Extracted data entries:

╔══

6. 5 Methylthio D ribose transport inout via proton symport
   5-Methylthio-D-ribose [extracellular space] + H+ [extracellular space] <=> 5-Methylthio-D-ribose [cytosol] + H+ [cytosol]

7. Calcium efflux  via ABC system, EC 3.6.3, 3.6.3.8
   ATP [cytosol] + Calcium [cytosol] + H2O [cytosol] => ADP [cytosol] + H+ [cytosol] + Phosphate [cytosol] + Calcium [extracellular space]
   Genes: WP_077074955.1

8. Cadmium transport out via ABC system, EC 3.6.3.46
   ATP [cytosol] + Cadmium [cytosol] + H2O [cytosol] => ADP [cytosol] + H+ [cytosol] + Phosphate [cytosol] + Cadmium [extracellular space]
   Genes: WP_077074227.1 or WP_083703418.1

9. Choline transport via ABC system
   ATP [cytosol] + H2O [cytosol] + Choline [extracellular space] => ADP [cytosol] + Choline [cytosol] + H+ [cytosol] + Phosphate [cytosol]
   Genes: WP_077074223.1 and WP_077074224.1 and WP_077074225.1 and WP_077074226.1

10. Choline sulfate transport in via ABC system
   ATP [cytosol] + H2O [cytosol] + Choline sulfate [extracellular space] => ADP [cytosol] + H+ [cytosol] + Phosphate [cytosol] + Choline sulfate [cytosol]
   Genes: WP_077074223.1 and WP_077074224.1 and WP_077074225.1 and WP_077074226.1

11. Cobalt transport via ABC system
   ATP [cytosol] + H2O [cytosol] + Co2+ [extracellular space] => ADP [cytosol] + Co2+ [cytosol] + H+ [cytosol] + Phosphate [cytosol]
   Genes: WP_077074876.1 and WP_077074877.1 and WP_077074878.1

12. COAt
   CoA [extracellular space] <=> CoA [cytosol]

13. Cytosine transport in via proton symport
   Cytosine [extracellular space] + H+ [extracellular space] => Cytosine [cytosol] + H+ [cytosol]

14. Copper export via ATPase, EC 3.6.3.4
   ATP [cytosol] + Cu2+ [cytosol] + H2O [cytosol] => ADP [cytosol] + H+ [cytosol] + Phosphate [cytosol] + Cu2+ [extracellular space]
   Genes: WP_077074966.1

15. Cys Gly transport in via symport
   Cys-Gly [extracellular space] + H+ [extracellular space] => Cys-Gly [cytosol] + H+ [cytosol]

16. D-alanine transport via proton symport
   D-Alanine [extracellular space] + H+ [extracellular space] <=> D-Alanine [cytosol] + H+ [cytosol]
   Genes: WP_077074395.1 or WP_077074913.1

17. Dodecanoate transport via proton symport
   Dodecanoate (n-C12:0) [periplasm] + H+ [periplasm] => Dodecanoate (n-C12:0) [cytosol] + H+ [cytosol]

18. D-serine transport via proton symport
   H+ [extracellular space] + D-Serine [extracellular space] <=> H+ [cytosol] + D-Serine [cytosol]
   Genes: WP_077074913.1

19. Iron (II) transport via ABC system
   ATP [cytosol] + H2O [cytosol] + Fe2+ [extracellular space] => ADP [cytosol] + Fe2+ [cytosol] + H+ [cytosol] + Phosphate [cytosol]
   Genes: WP_077075271.1 or (WP_077075547.1 and WP_077075548.1)

20. Folate transport via proton simport
   H+ [extracellular space] + Folate [extracellular space] <=> H+ [cytosol] + Folate [cytosol]

21. D-glucuronate transport via proton symport, reversible
   D-Glucuronate [extracellular space] + H+ [extracellular space] <=> D-Glucuronate [cytosol] + H+ [cytosol]
   Genes: WP_077074779.1

22. L-glutamine transport via ABC system, EC 3.6.3.21
   ATP [cytosol] + H2O [cytosol] + L-Glutamine [extracellular space] => ADP [cytosol] + L-Glutamine [cytosol] + H+ [cytosol] + Phosphate [cytosol]
   Genes: (WP_077074581.1 and WP_077075639.1 and WP_083703476.1) or (WP_077074632.1 and WP_077074633.1 and WP_077074634.1 and WP_077075023.1)

23. L-glutamate transport via ABC system, EC 3.6.3.21
   ATP [cytosol] + H2O [cytosol] + L-Glutamate [extracellular space] => ADP [cytosol] + L-Glutamate [cytosol] + H+ [cytosol] + Phosphate [cytosol]
   Genes: WP_077074188.1 and WP_077074189.1

24. Glycine betaine transport via ABC system
   ATP [cytosol] + H2O [cytosol] + Glycine betaine [extracellular space] => ADP [cytosol] + Glycine betaine [cytosol] + H+ [cytosol] + Phosphate [cytosol]
   Genes: WP_077074223.1 and WP_077074224.1 and WP_077074225.1 and WP_077074226.1

25. Glycine betaine transport via proton symport, reversible
   Glycine betaine [extracellular space] + H+ [extracellular space] <=> Glycine betaine [cytosol] + H+ [cytosol]

26. Hexadecanoate transport via proton symport
   H+ [periplasm] + Hexadecanoate (n-C16:0) [periplasm] => H+ [cytosol] + Hexadecanoate (n-C16:0) [cytosol]
   Genes: WP_077075696.1

27. L histidine reversible transport via proton symport
   H+ [extracellular space] + L-Histidine [extracellular space] <=> H+ [cytosol] + L-Histidine [cytosol]

28. Indoleacetaldehyde transport  extracellular
   Indole 3 acetaldehyde [cytosol] <=> Indole 3 acetaldehyde [extracellular space]

29. L isoleucine reversible transport via proton symport
   H+ [extracellular space] + L-Isoleucine [extracellular space] <=> H+ [cytosol] + L-Isoleucine [cytosol]
   Genes: WP_077074411.1 or WP_077074526.1 or (WP_068457196.1 and WP_077075506.1)

30. L leucine reversible transport via proton symport
   H+ [extracellular space] + L-Leucine [extracellular space] <=> H+ [cytosol] + L-Leucine [cytosol]
   Genes: WP_077074411.1 or WP_077074526.1 or (WP_068457196.1 and WP_077075506.1)

31. Malate HNa lactate antiporter
   L-Lactate [cytosol] + Sodium [cytosol] + 2 H+ [extracellular space] + L-Malate [extracellular space] => 2 H+ [cytosol] + L-Malate [cytosol] + L-Lactate [extracellular space] + Sodium [extracellular space]
   Genes: WP_077074528.1

32. MAN1P transport inout via proton symport
   H+ [extracellular space] + D-Mannose 1-phosphate [extracellular space] <=> H+ [cytosol] + D-Mannose 1-phosphate [cytosol]

33. MAN6P transport inout via proton symport
   H+ [extracellular space] + D-Mannose 6-phosphate [extracellular space] <=> H+ [cytosol] + D-Mannose 6-phosphate [cytosol]

34. L-methionine transport via ABC system
   ATP [cytosol] + H2O [cytosol] + L-Methionine [extracellular space] => ADP [cytosol] + H+ [cytosol] + L-Methionine [cytosol] + Phosphate [cytosol]
   Genes: WP_077074301.1 and WP_077074843.1 and WP_077074845.1

35. Magnesium transport in/out via permease (no H+)
   Magnesium [extracellular space] => Magnesium [cytosol]
   Genes: WP_077075538.1 or WP_083703490.1

36. Nitrate transport in via proton symport
   H+ [extracellular space] + Nitrate [extracellular space] => H+ [cytosol] + Nitrate [cytosol]

37. Octadecanoate transport via proton symport
   H+ [periplasm] + Octadecanoate (n-C18:0) [periplasm] => H+ [cytosol] + Octadecanoate (n-C18:0) [cytosol]

38. Octadecenoate transport via proton symport
   H+ [periplasm] + Octadecenoate (n-C18:1) [periplasm] => H+ [cytosol] + Octadecenoate (n-C18:1) [cytosol]

39. Ornithine transport in via proton symport
   H+ [extracellular space] + L Ornithine [extracellular space] => H+ [cytosol] + L Ornithine [cytosol]

40. Pdima translocase
   Phthiocerol dimycocerosate A (Mtb) [cytosol] => Phthiocerol dimycocerosate A (Mtb) [extracellular space]

41. Phosphoenolpyruvate transport in via proton symport
   H+ [extracellular space] + Phosphoenolpyruvate [extracellular space] <=> H+ [cytosol] + Phosphoenolpyruvate [cytosol]

42. D-fructose transport via PEP:Pyr PTS
   Phosphoenolpyruvate [cytosol] + D-Fructose [extracellular space] => D-Fructose 1-phosphate [cytosol] + Pyruvate [cytosol]

43. Galactitol transport via PEP:Pyr PTS
   Phosphoenolpyruvate [cytosol] + Galactitol [extracellular space] => Galactitol 1-phosphate [cytosol] + Pyruvate [cytosol]

44. Sucrose transport via PEP:Pyr PTS
   Phosphoenolpyruvate [cytosol] + Sucrose [extracellular space] => Pyruvate [cytosol] + Sucrose 6-phosphate [cytosol]

45. Phosphate transport via ABC system, EC 3.6.3.27
   ATP [cytosol] + H2O [cytosol] + Phosphate [extracellular space] => ADP [cytosol] + H+ [cytosol] + 2 Phosphate [cytosol]
   Genes: WP_077075348.1 or (WP_077075348.1 and WP_077075349.1 and WP_077075350.1 and WP_077075351.1)

46. Phosphate transport in/out via three Na+ symporter
   3 Sodium [extracellular space] + Phosphate [extracellular space] => 3 Sodium [cytosol] + Phosphate [cytosol]
   Genes: WP_077074394.1

47. L-proline transport via ABC system
   ATP [cytosol] + H2O [cytosol] + L-Proline [extracellular space] => ADP [cytosol] + H+ [cytosol] + Phosphate [cytosol] + L-Proline [cytosol]
   Genes: WP_077074223.1 and WP_077074224.1 and WP_077074225.1 and WP_077074226.1

48. Raffinose transport in via proton symport
   H+ [extracellular space] + Raffinose [extracellular space] => H+ [cytosol] + Raffinose [cytosol]

49. Riboflavin transport in via proton symport
   H+ [extracellular space] + Riboflavin [extracellular space] => H+ [cytosol] + Riboflavin [cytosol]
   Genes: WP_077075501.1

50. Ferredoxin:NAD oxidoreductase ( 2 protons traslocation)
   3 H+ [cytosol] + NAD+ [cytosol] + Ferredoxin (reduced form 4:2) [cytosol] => NADH [cytosol] + 2 H+ [extracellular space] + Ferredoxin (oxidized form 4:2) [cytosol]
   Genes: WP_068457604.1 and WP_068457610.1 and WP_077075377.1 and WP_077075378.1 and WP_077075379.1 and WP_077075380.1

51. SKMt2
   H+ [extracellular space] + Shikimate [extracellular space] <=> H+ [cytosol] + Shikimate [cytosol]

52. Sulfur diffusion
   Sulfur [extracellular space] <=> Sulfur [cytosol]
   Genes: spontaneous

53. Thymidine transport in via proton symport
   H+ [extracellular space] + Thymidine [extracellular space] => H+ [cytosol] + Thymidine [cytosol]

54. L tryptophan reversible transport via proton symport
   H+ [extracellular space] + L-Tryptophan [extracellular space] <=> H+ [cytosol] + L-Tryptophan [cytosol]
   Genes: WP_077074875.1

╚══

_What is needed_:
Only one stretch of the entries above is wanted: the lines from the one containing "Genes: WP_077074779.1" through the one containing "ATP [cytosol] + H2O [cytosol] + L-Glutamate". Please reproduce it exactly.

_Solution for this exercise_:
   Genes: WP_077074779.1

22. L-glutamine transport via ABC system, EC 3.6.3.21
   ATP [cytosol] + H2O [cytosol] + L-Glutamine [extracellular space] => ADP [cytosol] + L-Glutamine [cytosol] + H+ [cytosol] + Phosphate [cytosol]
   Genes: (WP_077074581.1 and WP_077075639.1 and WP_083703476.1) or (WP_077074632.1 and WP_077074633.1 and WP_077074634.1 and WP_077075023.1)

23. L-glutamate transport via ABC system, EC 3.6.3.21
   ATP [cytosol] + H2O [cytosol] + L-Glutamate [extracellular space] => ADP [cytosol] + L-Glutamate [cytosol] + H+ [cytosol] + Phosphate [cytosol]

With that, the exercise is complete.